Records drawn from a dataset
====

[Genes]
  WNT2B (125997382): protein Wnt-2b [K00182]
  WNT2 (126004925): protein Wnt-2 [K00182]
  WNT3A (126015509): protein Wnt-3a [K00312]
  WNT3 (126018525): proto-oncogene Wnt-3 [K00312]
  WNT4 (126011761): protein Wnt-4 [K00408]
  126001866: LOW QUALITY PROTEIN: protein Wnt-5b-like [K00444]
  WNT5A (126013216): protein Wnt-5a [K00444]
  WNT5B (126022357): LOW QUALITY PROTEIN: protein Wnt-5b [K00444]
  WNT6 (126000878): protein Wnt-6 [K00445]
  WNT7A (125998259): protein Wnt-7a [K00572]
  WNT7B (126006279): protein Wnt-7b [K00572]
  WNT8B (125994848): protein Wnt-8b [K00714]
  WNT8A (126028350): protein Wnt-8a [K00714]
  PIK3CD (126011501): phosphatidylinositol 4,5-bisphosphate 3-kinase catalytic subunit delta isoform [K00922; EC 2.7.1.153]
  PIK3CB (126012035): phosphatidylinositol 4,5-bisphosphate 3-kinase catalytic subunit beta isoform [K00922; EC 2.7.1.153]
  PIK3CA (126012036): phosphatidylinositol 4,5-bisphosphate 3-kinase catalytic subunit alpha isoform [K00922; EC 2.7.1.153]
  WNT9A (126015547): protein Wnt-9a [K01064]
  PTEN (125995101): phosphatidylinositol 3,4,5-trisphosphate 3-phosphatase and dual-specificity protein phosphatase PTEN [K01110; EC 3.1.3.16, 3.1.3.48, 3.1.3.67]
  WNT10A (126000870): protein Wnt-10a [K01357]
  WNT10B (126022551): protein Wnt-10b [K01357]
  WNT11 (126018176): protein Wnt-11 [K01384]
  WNT16 (126005833): protein Wnt-16 [K01558]
  ATP6V1H (126020445): V-type proton ATPase subunit H isoform X1 [K02144]
  126026055: V-type proton ATPase catalytic subunit A-like [K02145; EC 7.1.2.2]
  ATP6V1A (126026056): V-type proton ATPase catalytic subunit A [K02145; EC 7.1.2.2]
  ATP6V1B2 (126004537): V-type proton ATPase subunit B, brain isoform [K02147]
  ATP6V1B1 (126024627): V-type proton ATPase subunit B, kidney isoform [K02147]
  ATP6V1C1 (126009460): V-type proton ATPase subunit C 1 [K02148]
  ATP6V1C2 (126024077): V-type proton ATPase subunit C 2 isoform X1 [K02148]
  ATP6V1D (126004074): V-type proton ATPase subunit D [K02149]
  ATP6V1E1 (126022106): LOW QUALITY PROTEIN: V-type proton ATPase subunit E 1 [K02150]
  ATP6V1E2 (126023946): LOW QUALITY PROTEIN: V-type proton ATPase subunit E 2 [K02150]
  126023947: V-type H+-transporting ATPase subunit E [K02150]
  126024413: V-type H+-transporting ATPase subunit E [K02150]
  126024517: V-type H+-transporting ATPase subunit E [K02150]
  ATP6V1F (126011994): V-type proton ATPase subunit F [K02151]
  ATP6V1G2 (125996512): V-type proton ATPase subunit G 2 [K02152]
  125998705: V-type H+-transporting ATPase subunit G [K02152]
  126001970: V-type H+-transporting ATPase subunit G [K02152]
  ATP6V1G3 (126003492): V-type proton ATPase subunit G 3 [K02152]
  126004107: V-type H+-transporting ATPase subunit G [K02152]
  ATP6V1G1 (126009674): V-type proton ATPase subunit G 1 [K02152]
  126018319: V-type H+-transporting ATPase subunit G [K02152]
  FZD2 (126018332): frizzled-2 [K02235]
  FZD3 (126005800): frizzled-3 [K02329]
  DVL2 (125998008): segment polarity protein dishevelled homolog DVL-2 [K02353]
  DVL1 (126010910): segment polarity protein dishevelled homolog DVL-1 isoform X1 [K02353]
  DVL3 (126012051): segment polarity protein dishevelled homolog DVL-3 [K02353]
  FZD4 (126017963): frizzled-4 [K02354]
  FZD5 (126008919): frizzled-5 [K02375]
  FZD8 (126013384): frizzled-8 [K02375]
  FZD6 (126009440): frizzled-6 [K02376]
  126022162: frizzled 6 [K02376]
  FZD1 (126001825): frizzled-1 [K02432]
  FZD7 (126008922): frizzled-7 [K02432]
  PIK3R1 (126001552): LOW QUALITY PROTEIN: phosphatidylinositol 3-kinase regulatory subunit alpha [K02649]
  PIK3R3 (126011086): phosphatidylinositol 3-kinase regulatory subunit gamma isoform X1 [K02649]
  PIK3R2 (126030200): phosphatidylinositol 3-kinase regulatory subunit beta [K02649]
  PRKCA (126017297): protein kinase C alpha type [K02677; EC 2.7.11.13]
  HRAS (126019084): GTPase HRas [K02833]
  FZD10 (126002025): frizzled-10 [K02842]
  FZD9 (126029574): frizzled-9 [K02842]
  RPS6 (126002530): small subunit ribosomal protein S6e [K02991]
  126012116: small subunit ribosomal protein S6e [K02991]
  LRP5 (126019044): low-density lipoprotein receptor-related protein 5 [K03068]
  LRP6 (126022042): low-density lipoprotein receptor-related protein 6 [K03068]
  GSK3B (126026205): glycogen synthase kinase-3 beta isoform X1 [K03083; EC 2.7.11.26]
  SOS2 (125999018): son of sevenless homolog 2 [K03099]
  SOS1 (126023864): son of sevenless homolog 1 isoform X1 [K03099]
  TNF (125996221): tumor necrosis factor [K03156]
  TNFRSF1A (126006951): LOW QUALITY PROTEIN: tumor necrosis factor receptor superfamily member 1A [K03158]
  WNT1 (126022557): proto-oncogene Wnt-1 [K03209]
  EIF4B (126022478): translation initiation factor 4B [K03258]
  126000514: translation initiation factor 4E [K03259]
  EIF4E2 (126002091): translation initiation factor 4E [K03259]
  EIF4E1B (126011877): translation initiation factor 4E [K03259]
  EIF4E (126025509): translation initiation factor 4E [K03259]
  SKP2 (126001810): S-phase kinase-associated protein 2 [K03875]
  GRB2 (126003551): growth factor receptor-bound protein 2 [K04364]
  BRAF (126010754): serine/threonine-protein kinase B-raf isoform X1 [K04365; EC 2.7.11.1]
  RAF1 (125998044): RAF proto-oncogene serine/threonine-protein kinase isoform X1 [K04366; EC 2.7.11.1]
  MAP2K1 (126021920): dual specificity mitogen-activated protein kinase kinase 1 [K04368; EC 2.7.12.2]
  MAP2K2 (126029670): dual specificity mitogen-activated protein kinase kinase 2 [K04369; EC 2.7.12.2]
  LAMTOR3 (126026260): ragulator complex protein LAMTOR3 [K04370]
  MAPK3 (126029893): mitogen-activated protein kinase 3 [K04371; EC 2.7.11.24]
  MAPK1 (126033704): mitogen-activated protein kinase 1 [K04371; EC 2.7.11.24]
  RPS6KA3 (125998721): ribosomal protein S6 kinase alpha-3 [K04373; EC 2.7.11.1]
  RPS6KA1 (126011044): ribosomal protein S6 kinase alpha-1 isoform X1 [K04373; EC 2.7.11.1]
  RPS6KA2 (126024784): LOW QUALITY PROTEIN: ribosomal protein S6 kinase alpha-2 [K04373; EC 2.7.11.1]
  AKT3 (126013417): RAC-gamma serine/threonine-protein kinase isoform X1 [K04456; EC 2.7.11.1]
  AKT2 (126028133): RAC-beta serine/threonine-protein kinase [K04456; EC 2.7.11.1]
  AKT1 (126033346): RAC-alpha serine/threonine-protein kinase [K04456; EC 2.7.11.1]
  CHUK (126033816): inhibitor of nuclear factor kappa-B kinase subunit alpha [K04467; EC 2.7.11.10]
  RHOA (126014129): LOW QUALITY PROTEIN: transforming protein RhoA [K04513]
  INS (126019098): insulin [K04526]
  INSR (126031127): insulin receptor [K04527; EC 2.7.10.1]
  RPS6KB1 (126006378): ribosomal protein S6 kinase beta-1 [K04688; EC 2.7.11.1]
  RPS6KB2 (126019034): ribosomal protein S6 kinase beta-2 isoform X1 [K04688; EC 2.7.11.1]
  IGF1R (126021814): insulin-like growth factor 1 receptor [K05087; EC 2.7.10.1]
  IGF1 (126022310): insulin-like growth factor I isoform X1 [K05459]
  PDPK1 (126001240): 3-phosphoinositide-dependent protein kinase 1 isoform X1 [K06276; EC 2.7.11.1]
  SLC3A2 (126017626): 4F2 cell-surface antigen heavy chain [K06519]
  PRKAA1 (126000044): LOW QUALITY PROTEIN: 5'-AMP-activated protein kinase catalytic subunit alpha-1 [K07198; EC 2.7.11.31]
  PRKAA2 (126010983): LOW QUALITY PROTEIN: 5'-AMP-activated protein kinase catalytic subunit alpha-2 [K07198; EC 2.7.11.31]
  MTOR (126011494): serine/threonine-protein kinase mTOR [K07203; EC 2.7.11.1]
  RPTOR (126012995): regulatory-associated protein of mTOR isoform X1 [K07204]
  EIF4EBP1 (126006470): eukaryotic translation initiation factor 4E-binding protein 1 [K07205]
  TSC1 (126009519): hamartin [K07206]
  TSC2 (126000897): tuberin isoform X1 [K07207]
  RHEB (126016192): GTP-binding protein Rheb [K07208]
  IKBKB (126006407): inhibitor of nuclear factor kappa-B kinase subunit beta isoform X1 [K07209; EC 2.7.11.10]
  STK11 (126029629): serine/threonine-protein kinase STK11 [K07298; EC 2.7.11.1]
  KRAS (126022823): GTPase KRas isoform X1 [K07827]
  NRAS (125997372): GTPase NRas [K07828]
  MLST8 (126001217): target of rapamycin complex subunit LST8 [K08266]
  RICTOR (125999758): rapamycin-insensitive companion of mTOR [K08267]
  ULK2 (126013657): LOW QUALITY PROTEIN: serine/threonine-protein kinase ULK2 [K08269; EC 2.7.11.1]
  DDIT4 (126030939): DNA-damage-inducible transcript 4 [K08270]
  STRADA (126017900): STE20-related kinase adapter protein alpha isoform X1 [K08271]
  CAB39 (126002082): calcium-binding protein 39 [K08272]
  CAB39L (126016260): calcium-binding protein 39-like [K08272]
  FLCN (126013682): folliculin [K09594]
  CLIP1 (126000481): CAP-Gly domain-containing linker protein 1 [K10421]
  TELO2 (126001198): telomere length regulation protein TEL2 homolog [K11137]
  SGK1 (126029731): LOW QUALITY PROTEIN: serine/threonine-protein kinase Sgk1 [K13302; EC 2.7.11.1]
  SLC7A5 (126027739): solute carrier family 7 (L-type amino acid transporter), member 5 [K13780]
  SEC13 (125998074): protein SEC13 homolog isoform X1 [K14004]
  SEH1L (126025995): LOW QUALITY PROTEIN: nucleoporin SEH1 [K14299]
  SLC38A9 (126000964): solute carrier family 38 (sodium-coupled neutral amino acid transporter), member 9 [K14995]
  RNF152 (126020601): LOW QUALITY PROTEIN: E3 ubiquitin-protein ligase RNF152 [K15705; EC 2.3.2.27]
  125998619: LOW QUALITY PROTEIN: phosphatidate phosphatase LPIN2-like [K15728; EC 3.1.3.4]
  LPIN2 (126003693): phosphatidate phosphatase LPIN2 [K15728; EC 3.1.3.4]
  LPIN3 (126017288): phosphatidate phosphatase LPIN3 [K15728; EC 3.1.3.4]
  LPIN1 (126024094): LOW QUALITY PROTEIN: phosphatidate phosphatase LPIN1 [K15728; EC 3.1.3.4]
  IRS1 (126001122): insulin receptor substrate 1 [K16172]
  AKT1S1 (126027823): proline-rich AKT1 substrate 1 isoform X1 [K16184]
  RRAGB (125999228): Ras-related GTP-binding protein A/B [K16185]
  RRAGA (126002465): Ras-related GTP-binding protein A/B [K16185]
  RRAGD (126006737): Ras-related GTP-binding protein C/D [K16186]
  RRAGC (126011158): Ras-related GTP-binding protein C/D [K16186]
  LAMTOR5 (125997394): ragulator complex protein LAMTOR5 [K16344]
  STRADB (126009010): STE20-related kinase adapter protein beta [K17532]
  PRKCB (126030861): protein kinase C beta type isoform X1 [K19662; EC 2.7.11.13]
  PRKCG (126027978): protein kinase C gamma type [K19663; EC 2.7.11.13]
  GRB10 (126014153): growth factor receptor-bound protein 10 isoform X1 [K20064]
  SESN2 (126011111): sestrin-2 [K20394]
  TBC1D7 (125996367): TBC1 domain family member 7 [K20396]
  LAMTOR1 (126018305): ragulator complex protein LAMTOR1 [K20397]
  LAMTOR2 (126020772): ragulator complex protein LAMTOR2 [K20398]
  LAMTOR4 (126030502): ragulator complex protein LAMTOR4 [K20399]
  FNIP1 (126027710): folliculin-interacting protein 1 [K20400]
  FNIP2 (126003879): folliculin-interacting protein 2 [K20401]
  DEPTOR (126009093): DEP domain-containing mTOR-interacting protein [K20402]
  TTI1 (126017279): TELO2-interacting protein 1 homolog [K20403]
  DEPDC5 (126030715): GATOR complex protein DEPDC5 [K20404]
  NPRL2 (126014066): GATOR complex protein NPRL2 [K20405]
  NPRL3 (126000824): GATOR complex protein NPRL3 isoform X1 [K20406]
  MIOS (126001609): GATOR complex protein MIOS [K20407]
  WDR24 (126000816): GATOR complex protein WDR24 [K20408]
  WDR59 (126027343): GATOR complex protein WDR59 isoform X1 [K20409]
  MAPKAP1 (126009624): target of rapamycin complex 2 subunit MAPKAP1 isoform X1 [K20410]
  PRR5 (126006271): proline-rich protein 5 isoform X1 [K20411]
  PRR5L (126017930): proline-rich protein 5-like [K20411]
  ULK1 (126001085): serine/threonine-protein kinase ULK1 [K21357; EC 2.7.11.1]
  CASTOR1 (126030616): cytosolic arginine sensor for mTORC1 subunit 1 [K23080]
  CASTOR2 (126031246): cytosolic arginine sensor for mTORC1 subunit 2 [K23081]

====

_Activity_.
Please state how many lines in the entries above include the word "adapter", giving only the number.

_Finished task_.
2